[Entries supplied Boundary: Start]

EMBL GEMs Pseudomonas thermotolerans DSM 14292: Glyoxylate and dicarboxylate metabolism
Organism: Pseudomonas thermotolerans DSM 14292
3 reactions and 6 genes.
The model file names no subsystems; reactions are grouped by the subsystem or pathway that their identifiers have in BiGG, VMH, KEGG or MetaCyc.

1. Glycolate oxidase, EC 1.1.3.15
   Glycolate + O2 => Glyoxylate + Hydrogen peroxide  (cytosol)
   Genes: WP_017938184.1 and WP_017938185.1 and WP_017938186.1

2. Glyoxylate oxidase
   Glyoxylate + H2O + NAD+ => 2 H+ + NADH + Oxalate  (cytosol)
   Genes: WP_017937745.1 or WP_017937988.1

3. Glycine oxidase, EC 1.4.3.19, 1.4.3.3
   Glycine + H2O + O2 => Glyoxylate + Hydrogen peroxide + Ammonium  (cytosol)
   Genes: WP_026146571.1
PlantSEED subsystem: Phospholipid desaturation

Organism: Chlamydomonas reinhardtii. PlantSEED functional roles with their genes and reactions; genes were assigned by protein similarity to curated Arabidopsis enzymes.

Omega-6 oleate desaturase (EC 1.14.19.-)
  genes: Cre17.g711150.t1.2
  1-(9Z-octadecenoyl)-2-(9Z,12Z-octadecadienoyl)-sn-glycero-3-phosphocholine <=> 2 H+ + 1,2-(9Z,12Z-octadecadienoyl)-sn-glycero-3-phosphocholine
  1,2-(9Z-octadecenoyl)-sn-glycero-3-phosphocholine <=> 2 H+ + 1-18:2-2-18:1-phosphatidylcholine
  1-Hexadecanoyl-2-(9Z-octadecenoyl)-sn-glycero-3-phosphocholine <=> 2 H+ + 1-16:0-2-18:2-phosphatidylcholine
  1,2-(9Z-octadecenoyl)-sn-glycero-3-phosphocholine <=> 2 H+ + 1-(9Z-octadecenoyl)-2-(9Z,12Z-octadecadienoyl)-sn-glycero-3-phosphocholine
  1-(9Z-octadecenoyl)-2-(9Z,12Z,15Z-octadecatrienoyl)-sn-glycero-3-phosphocholine <=> 2 H+ + 1-(9Z,12Z-octadecadienoyl)-2-(9Z,12Z,15Z-octadecatrienoyl)-sn-glycero-3-phosphocholine
  1-18:3-2-18:1-phosphatidylcholine <=> 2 H+ + 1-18:3-2-18:2-phosphatidylcholine
  1-18:2-2-18:1-phosphatidylcholine <=> 2 H+ + 1,2-(9Z,12Z-octadecadienoyl)-sn-glycero-3-phosphocholine
FAD4-type (trans) fatty acid desaturase (EC 1.14.19.-)
  genes: Cre16.g673001.t1.1
  1-(9Z,12Z-octadecadienoyl)-2-hexadecanoyl-sn-glycero-3-phospho-(1'-sn-glycerol) <=> 2 H+ + 1-(9Z,12Z-octadecadienoyl)-2-(3E-hexadecenoyl)-sn-glycero-3-phospho-(1'-sn-glycerol)
  1-18:1-2-16:0-phosphatidylglycerol <=> 2 H+ + 1-(9Z-octadecenoyl)-2-(3E-hexadecenoyl)-sn-glycero-3-phospho-(1'-sn-glycerol)
  1-(9Z,12Z,15Z-octadecatrienoyl)-2-hexadecanoyl-sn-glycero-3-phospho-(1'-sn-glycerol) <=> 2 H+ + 1-(9Z,12Z,15Z-octadecatrienoyl)-2-(3E-hexadecenoyl)-sn-glycero-3-phospho-(1'-sn-glycerol)
Omega-6 fatty acid desaturase (EC 1.14.19.-)
  genes: Cre13.g590500.t1.1, Cre17.g711150.t1.2
  O2 + Donor-H2 + Oleoyl-groups <=> 2 H2O + Acceptor + Linoleoyl-groups
  1-(9Z-octadecenoyl)-2-(7Z,10Z-hexadecadienoyl)-3-O-beta-D-galactosyl-sn-glycerol <=> 2 H+ + 1-(9Z,12Z-octadecadienoyl)-2-(7Z,10Z-hexadecadienoyl)-3-O-beta-D-galactosyl-sn-glycerol
  1-(9Z,12Z,15Z-octadecatrienoyl)-2-(7Z-hexadecenoyl)-3-O-beta-D-galactosyl-sn-glycerol <=> 2 H+ + 1-(9Z,12Z,15Z-octadecatrienoyl)-2-(7Z,10Z-hexadecadienoyl)-3-O-beta-D-galactosyl-sn-glycerol
  1-(9Z-octadecenoyl)-2-(7Z,10Z,13Z-hexadecatrienoyl)-3-O-beta-D-galactosyl-sn-glycerol <=> 2 H+ + 1-(9Z,12Z-octadecadienoyl)-2-(7Z,10Z,13Z-hexadecatrienoyl)-3-O-beta-D-galactosyl-sn-glycerol
  1-18:1-2-16:0-digalactosyldiacylglycerol <=> 2 H+ + 1-18:2-2-16:0-digalactosyldiacylglycerol
  1-(9Z-octadecenoyl)-2-(7Z-hexadecenoyl)-3-O-beta-D-galactosyl-sn-glycerol, <=> 2 H+ + 1-(9Z,12Z-octadecadienoyl)-2-(7Z-hexadecenoyl)-3-O-beta-D-galactosyl-sn-glycerol
  1-(9Z-octadecenoyl)-2-(7Z-hexadecenoyl)-3-O-beta-D-galactosyl-sn-glycerol, <=> 2 H+ + 1-(9Z-octadecenoyl)-2-(7Z,10Z-hexadecadienoyl)-3-O-beta-D-galactosyl-sn-glycerol
  1-(9Z-octadecenoyl)-2-(3E-hexadecenoyl)-sn-glycero-3-phospho-(1'-sn-glycerol) <=> 2 H+ + 1-(9Z,12Z-octadecadienoyl)-2-(3E-hexadecenoyl)-sn-glycero-3-phospho-(1'-sn-glycerol)
  1-(9Z,12Z-octadecadienoyl)-2-(7Z-hexadecenoyl)-3-O-beta-D-galactosyl-sn-glycerol <=> 2 H+ + 1-(9Z,12Z-octadecadienoyl)-2-(7Z,10Z-hexadecadienoyl)-3-O-beta-D-galactosyl-sn-glycerol
  1-(9Z-octadecenoyl)-2-hexadecanoyl-3-O-beta-D-galactosyl-sn-glycerol <=> 2 H+ + 1-(9Z,12Z-octadecadienoyl)-2-hexadecanoyl-3-O-beta-D-galactosyl-sn-glycerol
  1-18:1-2-16:0-phosphatidylglycerol <=> 2 H+ + 1-(9Z,12Z-octadecadienoyl)-2-hexadecanoyl-sn-glycero-3-phospho-(1'-sn-glycerol)
Omega-3 fatty acid desaturase (EC 1.14.19.-)
  genes: Cre01.g038600.t1.2
  1,2-(9Z,12Z-octadecadienoyl)-3-O-beta-D-galactosyl-sn-glycerol <=> 2 H+ + 1-(9Z,12Z-octadecadienoyl)-2-(9Z,12Z,15Z-octadecatrienoyl)-3-O-beta-D-galactosyl-sn-glycerol
  1-16:0-2-18:2-digalactosyldiacylglycerol <=> 2 H+ + 1-16:0-2-18:3-digalactosyldiacylglycerol
  1-(9Z,12Z-octadecadienoyl)-2-hexadecanoyl-3-O-beta-D-galactosyl-sn-glycerol <=> 2 H+ + 1-(9Z,12Z,15Z-octadecatrienoyl)-2-hexadecanoyl-3-O-beta-D-galactosyl-sn-glycerol
  1-(9Z,12Z-octadecadienoyl)-2-(7Z,10Z-hexadecadienoyl)-3-O-beta-D-galactosyl-sn-glycerol <=> 2 H+ + 1-(9Z,12Z,15Z-octadecatrienoyl)-2-(7Z,10Z-hexadecadienoyl)-3-O-beta-D-galactosyl-sn-glycerol
  1-(9Z,12Z-octadecadienoyl)-2-(9Z,12Z,15Z-octadecatrienoyl)-3-O-beta-D-galactosyl-sn-glycerol <=> 2 H+ + 1,2-(9Z,12Z,15Z-octadecatrienoyl)-3-O-beta-D-galactosyl-sn-glycerol
  1-18:2-2-16:0-digalactosyldiacylglycerol <=> 2 H+ + 1-18:3-2-16:0-digalactosyldiacylglycerol
  1-(9Z,12Z-octadecenoyl)-2-(9Z,12Z,15Z-octadecatrienoyl)-3-O-[alpha-D-galactosyl-(1->6)-O-beta-D-galactosyl]-sn-glycerol <=> 2 H+ + 1,2-(9Z,12Z,15Z-octadecatrienoyl)-3-O-[alpha-D-galactosyl-(1->6)-O-beta-D-galactosyl]-sn-glycerol
  1,2-(9Z,12Z-octadecadienoyl)-3-O-[alpha-D-galactosyl-(1->6)-O-beta-D-galactosyl]-sn-glycerol <=> 2 H+ + 1-18:3-2-18:2-digalactosyldiacylglycerol
  1-(9Z,12Z-octadecadienoyl)-2-(7Z-hexadecenoyl)-3-O-beta-D-galactosyl-sn-glycerol <=> 2 H+ + 1-(9Z,12Z,15Z-octadecatrienoyl)-2-(7Z-hexadecenoyl)-3-O-beta-D-galactosyl-sn-glycerol
  1,2-(9Z,12Z-octadecadienoyl)-3-O-[alpha-D-galactosyl-(1->6)-O-beta-D-galactosyl]-sn-glycerol <=> 2 H+ + 1-(9Z,12Z-octadecenoyl)-2-(9Z,12Z,15Z-octadecatrienoyl)-3-O-[alpha-D-galactosyl-(1->6)-O-beta-D-galactosyl]-sn-glycerol
  1-(9Z,12Z-octadecadienoyl)-2-(7Z,10Z-hexadecadienoyl)-3-O-beta-D-galactosyl-sn-glycerol <=> 2 H+ + 1-(9Z,12Z-octadecadienoyl)-2-(7Z,10Z,13Z-hexadecatrienoyl)-3-O-beta-D-galactosyl-sn-glycerol
  1-(9Z,12Z-octadecadienoyl)-2-hexadecanoyl-sn-glycero-3-phospho-(1'-sn-glycerol) <=> 2 H+ + 1-(9Z,12Z,15Z-octadecatrienoyl)-2-hexadecanoyl-sn-glycero-3-phospho-(1'-sn-glycerol)
  1-(9Z,12Z,15Z-octadecatrienoyl)-2-(7Z,10Z-hexadecadienoyl)-3-O-beta-D-galactosyl-sn-glycerol <=> 2 H+ + 1-(9Z,12Z,15Z-octadecatrienoyl)-2-(7Z,10Z,13Z-hexadecatrienoyl)-3-O-beta-D-galactosyl-sn-glycerol
  1-(9Z,12Z-octadecadienoyl)-2-(3E-hexadecenoyl)-sn-glycero-3-phospho-(1'-sn-glycerol) <=> 2 H+ + 1-(9Z,12Z,15Z-octadecatrienoyl)-2-(3E-hexadecenoyl)-sn-glycero-3-phospho-(1'-sn-glycerol)
  1,2-(9Z,12Z-octadecadienoyl)-3-O-beta-D-galactosyl-sn-glycerol <=> 2 H+ + 1-18:3-2-18:2-monogalactosyldiacylglycerol
  1-18:3-2-18:2-monogalactosyldiacylglycerol <=> 2 H+ + 1,2-(9Z,12Z,15Z-octadecatrienoyl)-3-O-beta-D-galactosyl-sn-glycerol
  1-(9Z-octadecenoyl)-2-(7Z,10Z-hexadecadienoyl)-3-O-beta-D-galactosyl-sn-glycerol <=> 2 H+ + 1-(9Z-octadecenoyl)-2-(7Z,10Z,13Z-hexadecatrienoyl)-3-O-beta-D-galactosyl-sn-glycerol
  1-18:3-2-18:2-digalactosyldiacylglycerol <=> 2 H+ + 1,2-(9Z,12Z,15Z-octadecatrienoyl)-3-O-[alpha-D-galactosyl-(1->6)-O-beta-D-galactosyl]-sn-glycerol
  1-(9Z,12Z-octadecadienoyl)-2-(7Z,10Z,13Z-hexadecatrienoyl)-3-O-beta-D-galactosyl-sn-glycerol <=> 2 H+ + 1-(9Z,12Z,15Z-octadecatrienoyl)-2-(7Z,10Z,13Z-hexadecatrienoyl)-3-O-beta-D-galactosyl-sn-glycerol

Class: Lipids

MetaCyc pathways covered: phospholipid desaturation
Pentose phosphate pathway in Melainabacterium MEL.A1
Subsystem of AGORA 1.03 Melainabacterium MEL.A1, a genome-scale metabolic model of Melainabacterium MEL.A1. It holds 12 reactions and 10 genes.

1. Deoxyribokinase, EC 2.7.1.15
   ATP + 2-deoxy-D-ribose -> 2-deoxy-D-ribose 5-phosphate(2-) + ADP + H+  (cytosol)
   Genes: 6666666.50238.peg.432

2. 2-Deoxy-D-ribose-5-phosphate acetaldehyde-lyase
   2-deoxy-D-ribose 5-phosphate(2-) <-> acetaldehyde + Glyceraldehyde 3-phosphate  (cytosol)
   Genes: 6666666.50238.peg.32

3. 2-dehydro-3-deoxy-D-gluconate-6-phosphate
   2-Dehydro-3-deoxy-D-gluconate 6-phosphate <-> Glyceraldehyde 3-phosphate + pyruvate  (cytosol)
   Genes: 6666666.50238.peg.327 and 6666666.50238.peg.327

4. Transketolase, EC 2.2.1.1
   alpha-D-Ribose 5-phosphate + D-xylulose 5-phosphate(2-) <-> Glyceraldehyde 3-phosphate + Sedoheptulose 7-phosphate  (cytosol)
   Genes: 6666666.50238.peg.39 or 6666666.50238.peg.573

5. Transketolase, EC 2.2.1.1
   D-Erythrose 4-phosphate + D-xylulose 5-phosphate(2-) <-> D-Fructose 6-phosphate + Glyceraldehyde 3-phosphate  (cytosol)
   Genes: 6666666.50238.peg.39 or 6666666.50238.peg.573

6. 2-Deoxy-D-Ribose 1-Phosphate 1, 5-Phosphomutase Ec:5.4.2.7
   2-Deoxy-D-ribose 1-phosphate <-> 2-deoxy-D-ribose 5-phosphate(2-)  (cytosol)
   Genes: 6666666.50238.peg.518

7. Sedoheptulose 1,7-bisphosphate D-glyceraldehyde-3-phosphate-lyase, EC 4.1.2, 4.1.2.13
   Sedoheptulose 1,7-bisphosphate <-> Dihydroxyacetone phosphate + D-Erythrose 4-phosphate  (cytosol)
   Genes: 6666666.50238.peg.821

8. Phosphopentomutase, EC 5.4.2, 5.4.2.2, 5.4.2.7
   alpha-D-Ribose 1-phosphate <-> alpha-D-Ribose 5-phosphate  (cytosol)
   Genes: 6666666.50238.peg.518

9. Phosphoribosylpyrophosphate Synthetase, EC 2.7.6.1
   ATP + alpha-D-Ribose 5-phosphate <-> AMP + H+ + 5-Phospho-alpha-D-ribose 1-diphosphate  (cytosol)
   Genes: 6666666.50238.peg.1226

10. Ribose-5-Phosphate Isomerase, EC 5.3.1.6
   alpha-D-Ribose 5-phosphate <-> D-ribulose 5-phosphate(2-)  (cytosol)
   Genes: 6666666.50238.peg.332

11. Ribulose 5-Phosphate 3-Epimerase, EC 5.1.3.1
   D-ribulose 5-phosphate(2-) <-> D-xylulose 5-phosphate(2-)  (cytosol)
   Genes: 6666666.50238.peg.1514

12. Ribokinase, EC 2.7.1.15
   ATP + D-ribose -> ADP + H+ + alpha-D-Ribose 5-phosphate  (cytosol)
   Genes: 6666666.50238.peg.432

[Entries supplied Boundary: End]

▸ **The problem**
Only the lines from the one with "Genes: 6666666.50238.peg.821" through the last line above should be restated, word for word.

▸ **Reply**
   Genes: 6666666.50238.peg.821

8. Phosphopentomutase, EC 5.4.2, 5.4.2.2, 5.4.2.7
   alpha-D-Ribose 1-phosphate <-> alpha-D-Ribose 5-phosphate  (cytosol)
   Genes: 6666666.50238.peg.518

9. Phosphoribosylpyrophosphate Synthetase, EC 2.7.6.1
   ATP + alpha-D-Ribose 5-phosphate <-> AMP + H+ + 5-Phospho-alpha-D-ribose 1-diphosphate  (cytosol)
   Genes: 6666666.50238.peg.1226

10. Ribose-5-Phosphate Isomerase, EC 5.3.1.6
   alpha-D-Ribose 5-phosphate <-> D-ribulose 5-phosphate(2-)  (cytosol)
   Genes: 6666666.50238.peg.332

11. Ribulose 5-Phosphate 3-Epimerase, EC 5.1.3.1
   D-ribulose 5-phosphate(2-) <-> D-xylulose 5-phosphate(2-)  (cytosol)
   Genes: 6666666.50238.peg.1514

12. Ribokinase, EC 2.7.1.15
   ATP + D-ribose -> ADP + H+ + alpha-D-Ribose 5-phosphate  (cytosol)
   Genes: 6666666.50238.peg.432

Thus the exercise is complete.